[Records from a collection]
+ + + + + + +
CRCGN010_HEPG2_24H:N02
Homo sapiens, Harmonizome dataset Carcinogenome Chemical Perturbation Carcinogenicity Signatures

dimethylnitrosamine 19.9 um perturbation at 24 h in HEPG2 (Carcinogenome)

Set type: small molecule perturbation
Association: gene-small molecule perturbation associations by differential expression of gene following small molecule perturbation
Measurement: gene expression by L1000 assay

Increased expression (19):
- MAP7 (microtubule associated protein 7)
- CIAO3 (cytosolic iron-sulfur assembly component 3)
- C2CD2 (C2 calcium dependent domain containing 2)
- PHKG2 (phosphorylase kinase catalytic subunit gamma 2)
- RELB (RELB proto-oncogene, NF-kB subunit)
- DDX42 (DEAD-box helicase 42)
- GPATCH8 (G-patch domain containing 8)
- GSTZ1 (glutathione S-transferase zeta 1)
- GNAI1 (G protein subunit alpha i1)
- GATA3 (GATA binding protein 3)
- CHN1 (chimerin 1)
- TIMM22 (translocase of inner mitochondrial membrane 22)
- LPAR2 (lysophosphatidic acid receptor 2)
- TNIP1 (TNFAIP3 interacting protein 1)
- SSBP2 (single stranded DNA binding protein 2)
- CYCS (cytochrome c, somatic)
- IKZF1 (IKAROS family zinc finger 1)
- TEX10 (testis expressed 10)
- TXNL4B (thioredoxin like 4B)

Decreased expression (20):
ST6GALNAC2 NT5DC2 CCNB2 IARS2 SLC7A5 OXA1L DNM1L HERPUD1 HACD3 PLK1 ARID5B PCNA FIS1 RRP12 MAPK13 LOC124907782 HMGCS1 RNF167 TM9SF2 CASP7
CPC015 HEPG2 6H-terfenadine-10.0
Homo sapiens, Enrichr library LINCS L1000 Chem Pert

Set type: genes differentially expressed after treatment with a drug or compound
Resource: https://clue.io/

Up-regulated or higher (89):
- RFX1 (regulatory factor X1)
- AMACR (alpha-methylacyl-CoA racemase)
- FBXL12 (F-box and leucine rich repeat protein 12)
- ZNF512B (zinc finger protein 512B)
- NAXD (NAD(P)HX dehydratase)
- SMNDC1 (survival motor neuron domain containing 1)
- LLPH (LLP homolog, long-term synaptic facilitation factor)
- TFPI (tissue factor pathway inhibitor)
- FOXRED2 (FAD dependent oxidoreductase domain containing 2)
- CBFA2T2 (CBFA2/RUNX1 partner transcriptional co-repressor 2)
- C5 (complement C5)
- UBQLN2 (ubiquilin 2)
- AMPH (amphiphysin)
- PCLAF (PCNA clamp associated factor)
- IRS4 (insulin receptor substrate 4)
- DNAJC6 (DnaJ heat shock protein family (Hsp40) member C6)
- DLGAP4 (DLG associated protein 4)
- ASPA (aspartoacylase)
- GLI2 (GLI family zinc finger 2)
- ABCA5 (ATP binding cassette subfamily A member 5)
- PTK2B (protein tyrosine kinase 2 beta)
- ALOX5AP (arachidonate 5-lipoxygenase activating protein)
- BRCA2 (BRCA2 DNA repair associated)
- CDC20 (cell division cycle 20)
- CPOX (coproporphyrinogen oxidase)
- CTTN (cortactin)
- GUF1 (GTP binding elongation factor GUF1)
- RAP1GAP (RAP1 GTPase activating protein)
- CLPX (caseinolytic mitochondrial matrix peptidase chaperone subunit X)
- PRCP (prolylcarboxypeptidase)
- TOR1AIP1 (torsin 1A interacting protein 1)
- CALM1 (calmodulin 1)
- ATN1 (atrophin 1)
- FAIM (Fas apoptotic inhibitory molecule)
- EDNRB (endothelin receptor type B)
- CCL25 (C-C motif chemokine ligand 25)
- KAT6A (lysine acetyltransferase 6A)
- ARHGAP33 (Rho GTPase activating protein 33)
- PTGDR (prostaglandin D2 receptor)
- NUP62 (nucleoporin 62)
- CDC14A (cell division cycle 14A)
- TG (thyroglobulin)
- PPM1H (protein phosphatase, Mg2+/Mn2+ dependent 1H)
- COMMD8 (COMM domain containing 8)
- CPNE6 (copine 6)
- XPNPEP1 (X-prolyl aminopeptidase 1)
- ADH5 (alcohol dehydrogenase 5 (class III), chi polypeptide)
- CALU (calumenin)
- DTL (denticleless E3 ubiquitin protein ligase adapter)
- HOMER2 (homer scaffold protein 2)
- CHRDL1 (chordin like 1)
- MARS1 (methionyl-tRNA synthetase 1)
- APOC4 (apolipoprotein C4)
- DEFB1 (defensin beta 1)
- MYO10 (myosin X)
- ARID5B (AT-rich interaction domain 5B)
- DSG2 (desmoglein 2)
- HSD17B11 (hydroxysteroid 17-beta dehydrogenase 11)
- ACAA2 (acetyl-CoA acyltransferase 2)
- C11orf71 (chromosome 11 open reading frame 71)
- CAV2 (caveolin 2)
- SMC1A (structural maintenance of chromosomes 1A)
- CX3CR1 (C-X3-C motif chemokine receptor 1)
- BATF (basic leucine zipper ATF-like transcription factor)
- EN1 (engrailed homeobox 1)
- AKR1C2 (aldo-keto reductase family 1 member C2)
- BRD3OS (BRD3 opposite strand)
- CBLL1 (Cbl proto-oncogene like 1)
- ACO2 (aconitase 2)
- MAP2K2 (mitogen-activated protein kinase kinase 2)
- CCDC59 (coiled-coil domain containing 59)
- ATXN1 (ataxin 1)
- ITGBL1 (integrin subunit beta like 1)
- BCR (BCR activator of RhoGEF and GTPase)
- CT62 (cancer/testis associated 62)
- ARHGAP35 (Rho GTPase activating protein 35)
- DNMT3L (DNA methyltransferase 3 like)
- NVL (nuclear VCP like)
- TP53BP1 (tumor protein p53 binding protein 1)
- VWA7 (von Willebrand factor A domain containing 7)
- BTN3A3 (butyrophilin subfamily 3 member A3)
- SYK (spleen associated tyrosine kinase)
- GABRB3 (gamma-aminobutyric acid type A receptor subunit beta3)
- UGCG (UDP-glucose ceramide glucosyltransferase)
- DOCK9 (dedicator of cytokinesis 9)
- SOX11 (SRY-box transcription factor 11)
- CSTF2T (cleavage stimulation factor subunit 2 tau variant)
- ASPN (asporin)
- ATXN10 (ataxin 10)

Down-regulated or lower (55):
ADAM17, ADCK2, ADM, ADRA1A, AHNAK, ANK2, ANXA2P2, ARHGAP25, ASAP2, ATP5PO, ATP7A, BBS4, BPIFA1, C2orf68, CACNA1A, CAP2, CCDC33, CCDC40, CCND3, CCP110, CENPC, CSF2RA, CTRB2, DAXX, DCK,
DCP1A, DCPS, DHDDS, DNAH3, EED, EFR3B, EIF2B3, EIF4ENIF1, EML3, EPB41L1, FLAD1, FPGT, GJD2, GP2, HMOX1, IL16, LINC01565, LOC400084, MMP1, MUC1, NAV2, NRG1, OPRM1, OR2W1, PPARD,
RAB27A, SMC4, TFDP1, UBE2J1, UBE2L6
CPC006 VCAP 24H-BRD-K89329876-40.0
Homo sapiens, Enrichr library LINCS L1000 Chem Pert

Set type: genes differentially expressed after treatment with a drug or compound
Resource: https://clue.io/

Up-regulated or higher (19):
ACO2 AKT1 ARFRP1 BMP3 BRCA1 CDKN2D CNOT4 DHRS12 DTNA HAVCR1 KAZN PPARG SASH3 SPINK2 WASHC3 ZNF451 ZWILCH ZXDB ZXDC

Down-regulated or lower (39):
ARHGAP19, AKR1C1, LAMC3, ZRSR2, CEP85, ABHD5, ACSBG1, TM4SF1, KDM6A, RRN3, FAM224A, FRZB, GABRQ, MOG, CACNB2, ALG12, ZNF84, PROS1, ZNF862, ZNF93, IL17RC, POLR1HASP, ZP2, DLEC1, ME2,
ZSCAN12, ZNF839, AFF1, HLF, ZNHIT1, ABCC6, ZSCAN16, ZMIZ1, GYS1, PLK1, ZNRF4, BCL6, ARHGAP22, ZPBP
+ + + + + + +
What to do - Of all the entries above, repeat only the lines from the line that has "- TIMM22 (translocase" to the line that has "- FBXL12 (F-box", both lines included, exactly.

Your solution -
- TIMM22 (translocase of inner mitochondrial membrane 22)
- LPAR2 (lysophosphatidic acid receptor 2)
- TNIP1 (TNFAIP3 interacting protein 1)
- SSBP2 (single stranded DNA binding protein 2)
- CYCS (cytochrome c, somatic)
- IKZF1 (IKAROS family zinc finger 1)
- TEX10 (testis expressed 10)
- TXNL4B (thioredoxin like 4B)

Decreased expression (20):
ST6GALNAC2 NT5DC2 CCNB2 IARS2 SLC7A5 OXA1L DNM1L HERPUD1 HACD3 PLK1 ARID5B PCNA FIS1 RRP12 MAPK13 LOC124907782 HMGCS1 RNF167 TM9SF2 CASP7
CPC015 HEPG2 6H-terfenadine-10.0
Homo sapiens, Enrichr library LINCS L1000 Chem Pert

Set type: genes differentially expressed after treatment with a drug or compound
Resource: https://clue.io/

Up-regulated or higher (89):
- RFX1 (regulatory factor X1)
- AMACR (alpha-methylacyl-CoA racemase)
- FBXL12 (F-box and leucine rich repeat protein 12)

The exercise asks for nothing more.